## Extracted material
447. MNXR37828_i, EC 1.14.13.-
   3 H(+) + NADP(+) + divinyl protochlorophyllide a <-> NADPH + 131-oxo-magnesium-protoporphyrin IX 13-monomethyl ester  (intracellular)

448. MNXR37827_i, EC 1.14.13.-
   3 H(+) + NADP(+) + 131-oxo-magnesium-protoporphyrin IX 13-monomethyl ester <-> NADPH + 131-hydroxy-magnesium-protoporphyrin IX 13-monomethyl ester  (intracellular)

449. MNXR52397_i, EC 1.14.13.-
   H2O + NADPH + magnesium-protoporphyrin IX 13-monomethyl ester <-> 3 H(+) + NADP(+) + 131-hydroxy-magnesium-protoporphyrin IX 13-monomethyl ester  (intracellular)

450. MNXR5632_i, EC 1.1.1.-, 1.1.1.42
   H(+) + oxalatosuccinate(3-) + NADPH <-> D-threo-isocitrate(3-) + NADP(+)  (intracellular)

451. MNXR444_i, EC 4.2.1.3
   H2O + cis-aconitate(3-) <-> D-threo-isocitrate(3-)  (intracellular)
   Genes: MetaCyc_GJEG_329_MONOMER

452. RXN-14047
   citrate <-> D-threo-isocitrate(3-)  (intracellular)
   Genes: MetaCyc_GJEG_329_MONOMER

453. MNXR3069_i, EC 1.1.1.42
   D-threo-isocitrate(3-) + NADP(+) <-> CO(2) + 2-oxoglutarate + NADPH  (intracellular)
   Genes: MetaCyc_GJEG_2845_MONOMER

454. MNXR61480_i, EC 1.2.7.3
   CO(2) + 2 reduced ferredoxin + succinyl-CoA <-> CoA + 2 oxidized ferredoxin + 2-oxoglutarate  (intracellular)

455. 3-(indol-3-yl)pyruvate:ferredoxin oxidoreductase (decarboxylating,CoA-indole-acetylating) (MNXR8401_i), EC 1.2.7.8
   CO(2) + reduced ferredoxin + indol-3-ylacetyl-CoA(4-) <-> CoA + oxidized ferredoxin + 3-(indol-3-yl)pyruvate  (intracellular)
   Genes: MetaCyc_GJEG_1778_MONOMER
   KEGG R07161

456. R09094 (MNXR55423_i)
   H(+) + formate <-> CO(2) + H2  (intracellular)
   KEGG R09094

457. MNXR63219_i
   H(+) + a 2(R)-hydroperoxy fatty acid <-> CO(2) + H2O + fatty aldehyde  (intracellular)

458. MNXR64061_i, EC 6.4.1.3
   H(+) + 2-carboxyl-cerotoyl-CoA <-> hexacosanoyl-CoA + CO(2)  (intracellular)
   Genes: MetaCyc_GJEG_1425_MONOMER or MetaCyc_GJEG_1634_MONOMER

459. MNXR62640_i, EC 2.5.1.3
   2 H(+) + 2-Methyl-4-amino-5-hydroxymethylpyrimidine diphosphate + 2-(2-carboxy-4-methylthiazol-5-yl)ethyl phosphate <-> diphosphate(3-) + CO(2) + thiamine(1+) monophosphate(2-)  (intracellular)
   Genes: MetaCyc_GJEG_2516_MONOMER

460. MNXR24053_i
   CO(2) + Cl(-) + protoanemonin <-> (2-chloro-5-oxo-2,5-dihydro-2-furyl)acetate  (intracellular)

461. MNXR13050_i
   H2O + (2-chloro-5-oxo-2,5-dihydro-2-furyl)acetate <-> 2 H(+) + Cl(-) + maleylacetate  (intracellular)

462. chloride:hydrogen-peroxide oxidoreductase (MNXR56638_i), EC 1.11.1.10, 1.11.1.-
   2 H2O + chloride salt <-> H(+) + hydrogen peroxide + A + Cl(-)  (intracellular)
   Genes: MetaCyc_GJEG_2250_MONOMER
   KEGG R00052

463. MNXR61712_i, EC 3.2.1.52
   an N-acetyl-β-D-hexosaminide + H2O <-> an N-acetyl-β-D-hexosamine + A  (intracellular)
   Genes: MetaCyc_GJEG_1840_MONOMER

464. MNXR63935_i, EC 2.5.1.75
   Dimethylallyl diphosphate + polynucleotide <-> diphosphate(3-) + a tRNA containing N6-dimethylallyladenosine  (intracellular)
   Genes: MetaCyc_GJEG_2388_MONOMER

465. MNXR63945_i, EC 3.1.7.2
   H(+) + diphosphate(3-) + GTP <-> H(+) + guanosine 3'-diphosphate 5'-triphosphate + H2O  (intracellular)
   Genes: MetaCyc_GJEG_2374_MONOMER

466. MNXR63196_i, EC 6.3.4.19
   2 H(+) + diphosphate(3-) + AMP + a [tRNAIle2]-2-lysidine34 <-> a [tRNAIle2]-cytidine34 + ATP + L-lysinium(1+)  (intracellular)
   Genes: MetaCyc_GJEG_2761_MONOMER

## Directions for this task
Everything from the first line above through the line that contains "448. MNXR37827_i, EC" should be duplicated exactly, please, and nothing beyond it.

## Your response
447. MNXR37828_i, EC 1.14.13.-
   3 H(+) + NADP(+) + divinyl protochlorophyllide a <-> NADPH + 131-oxo-magnesium-protoporphyrin IX 13-monomethyl ester  (intracellular)

448. MNXR37827_i, EC 1.14.13.-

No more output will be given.